--- Data extract Enclosed Below ---
Fructose and mannose metabolism - Mycobacterium marseillense
KEGG pathway mmal00051
Organism: Mycobacterium marseillense (Prokaryotes > Bacteria > Actinomycetota > Mycobacterium)
Class: Metabolism > Carbohydrate metabolism

GDP-Man biosynthesis, Fru-6P => GDP-Man (module M01000, complete in this genome):
1) D-Fructose 6-phosphate <=> D-Mannose 6-phosphate. D-Mannose 6-phosphate <=> D-Fructose 6-phosphate (R00772, EC 5.3.1.8). Catalysed by mannose-6-phosphate isomerase: manA (CKJ54_19440).
2) D-Mannose 6-phosphate <=> D-Mannose 1-phosphate (R01818, EC 5.4.2.8). Catalysed by phosphomannomutase: CKJ54_19450, CKJ54_19825.
3) D-Mannose 1-phosphate => GDP-mannose. GTP + D-Mannose 1-phosphate <=> Diphosphate + GDP-mannose (R00885, EC 2.7.7.13). Catalysed by mannose-1-phosphate guanylyltransferase: CKJ54_19495.

GDP-L-Fuc biosynthesis, GDP-Man => GDP-L-Fuc (module M01016, complete in this genome):
1) GDP-mannose => GDP-4-dehydro-6-deoxy-D-mannose. GDP-mannose <=> GDP-4-dehydro-6-deoxy-D-mannose + H2O (R00888, EC 4.2.1.47). Catalysed by GDPmannose 4,6-dehydratase: gmd (CKJ54_14205).
2) GDP-4-dehydro-6-deoxy-D-mannose => GDP-L-fucose. GDP-L-fucose + NADP+ <=> GDP-4-dehydro-6-deoxy-D-mannose + NADPH + H+ (R05692, EC 1.1.1.271). Catalysed by GDP-L-fucose synthase: CKJ54_14200.

Further reactions:
- D-Fructose => D-Fructose 6-phosphate. ATP + D-Fructose <=> ADP + D-Fructose 6-phosphate (R00760, EC 2.7.1.4). Catalysed by fructokinase: CKJ54_04595.
- D-Fructose 6-phosphate => D-Fructose 1,6-bisphosphate. ATP + D-Fructose 6-phosphate <=> ADP + D-Fructose 1,6-bisphosphate (R00756, EC 2.7.1.11). Catalysed by ATP-dependent phosphofructokinase / diphosphate-dependent phosphofructokinase: CKJ54_17425.
- D-Fructose 1,6-bisphosphate => D-Fructose 6-phosphate. D-Fructose 1,6-bisphosphate + H2O <=> D-Fructose 6-phosphate + Orthophosphate (R00762, EC 3.1.3.11). Catalysed by fructose-1,6-bisphosphatase II: glpX (CKJ54_05490).
- D-Fructose 6-phosphate <=> D-Fructose 1,6-bisphosphate. Diphosphate + D-Fructose 6-phosphate <=> Orthophosphate + D-Fructose 1,6-bisphosphate (R00764, EC 2.7.1.90). Catalysed by ATP-dependent phosphofructokinase / diphosphate-dependent phosphofructokinase: CKJ54_17425.
- D-Fructose 1,6-bisphosphate <=> D-Glyceraldehyde 3-phosphate. D-Fructose 1,6-bisphosphate <=> Glycerone phosphate + D-Glyceraldehyde 3-phosphate (R01068, EC 4.1.2.13). Catalysed by fructose-bisphosphate aldolase, class I: CKJ54_24460; fructose-bisphosphate aldolase, class II: fbaA (CKJ54_22325).
- D-Glyceraldehyde 3-phosphate <=> Glycerone phosphate (R01015, EC 5.3.1.1). Catalysed by triosephosphate isomerase (TIM): CKJ54_14850.
- D-Fructose 1-phosphate <=> Glycerone phosphate + D-Glyceraldehyde (R02568, EC 4.1.2.13). Catalysed by fructose-bisphosphate aldolase, class I: CKJ54_24460; fructose-bisphosphate aldolase, class II: fbaA.
- D-Sorbitol <=> D-Fructose. D-Sorbitol + NAD+ <=> D-Fructose + NADH + H+ (R00875, EC 1.1.1.14). Catalysed by L-iditol 2-dehydrogenase: CKJ54_23565.
- L-Fuculose 1-phosphate => (S)-Lactaldehyde + Glycerone phosphate. L-Fuculose 1-phosphate <=> Glycerone phosphate + (S)-Lactaldehyde (R02262, EC 4.1.2.17). Catalysed by L-fuculose-phosphate aldolase: CKJ54_15305, CKJ54_20595.
- D-Allose 6-phosphate <=> D-Allulose 6-phosphate (R09030, EC 5.3.1.6). Catalysed by ribose 5-phosphate isomerase B: CKJ54_07580.
- L-Fucose => L-Fucono-1,5-lactone. L-Fucose + NAD+ <=> L-Fucono-1,5-lactone + NADH + H+ (R08926, EC 1.1.1.122). Catalysed by D-threo-aldose 1-dehydrogenase: CKJ54_05005.
- Mannitol <=> D-Fructose. Mannitol + NAD+ <=> D-Fructose + NADH + H+ (R00868, EC 1.1.1.67). Catalysed by mannitol 2-dehydrogenase: CKJ54_22565.

Compounds on the map:
D-Fructose 6-phosphate; D-Fructose; GDP-mannose; Glycerone phosphate; D-Glyceraldehyde 3-phosphate; D-Mannose; (S)-Lactate; L-Sorbose; alpha-D-Glucose; D-Mannose 6-phosphate; GDP-L-fucose; D-Fructose 1,6-bisphosphate; Mannitol; (S)-Lactaldehyde; Mannan; L-Rhamnose; D-Glyceraldehyde; D-Mannose 1-phosphate; D-Mannitol 1-phosphate; beta-D-Fructose 2,6-bisphosphate; D-Sorbitol; L-Rhamnulose; GDP-D-mannuronate; L-Fucose; D-Fructose 1-phosphate; Sorbitol 6-phosphate; L-Fuculose 1-phosphate; L-Rhamnulose 1-phosphate; GDP-4-dehydro-6-deoxy-D-mannose; Fructan; D-Allose; L-Fuconate; L-Fuculose; (Alginate)n; L-Rhamnonate; L-Rhamnofuranose; 1,4-beta-D-Mannan; Sorbose 1-phosphate; D-Allose 6-phosphate; GDP-6-deoxy-D-talose; L-Fucose 1-phosphate; L-Rhamnono-1,4-lactone; GDP-6-deoxy-D-mannose; beta-D-Fructose 2-phosphate; 2-Dehydro-3-deoxy-L-fuconate; 2-Dehydro-3-deoxy-L-rhamnonate; (beta-D-Mannuronate)n; Oligouronide with 4-deoxy-alpha-L-erythro-hex-4-enopyranuronosyl group; ADP-mannose; 2-(alpha-D-Mannosyl)-3-phosphoglycerate; 2-O-(alpha-D-Mannosyl)-D-glycerate; L-Fucono-1,5-lactone; D-Allulose 6-phosphate; 2,4-Diketo-3-deoxy-L-fuconate; beta-L-Fucopyranose

Modules complete in this genome:
- GDP-L-Fuc biosynthesis, GDP-Man => GDP-L-Fuc (M01016)
- GDP-Man biosynthesis, Fru-6P => GDP-Man (M01000)

Related pathways:
- Glycolysis / Gluconeogenesis; Galactose metabolism; Ascorbate and aldarate metabolism; Amino sugar and nucleotide sugar metabolism; Pyruvate metabolism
--- End of Enclosed Data extract ---
**Task goal:**
Look back at the entries above and repeat, unchanged, every line from the line holding "- D-Glyceraldehyde 3-phosphate" through the line holding "- D-Sorbitol <=>".

**Result for this task:**
- D-Glyceraldehyde 3-phosphate <=> Glycerone phosphate (R01015, EC 5.3.1.1). Catalysed by triosephosphate isomerase (TIM): CKJ54_14850.
- D-Fructose 1-phosphate <=> Glycerone phosphate + D-Glyceraldehyde (R02568, EC 4.1.2.13). Catalysed by fructose-bisphosphate aldolase, class I: CKJ54_24460; fructose-bisphosphate aldolase, class II: fbaA.
- D-Sorbitol <=> D-Fructose. D-Sorbitol + NAD+ <=> D-Fructose + NADH + H+ (R00875, EC 1.1.1.14). Catalysed by L-iditol 2-dehydrogenase: CKJ54_23565.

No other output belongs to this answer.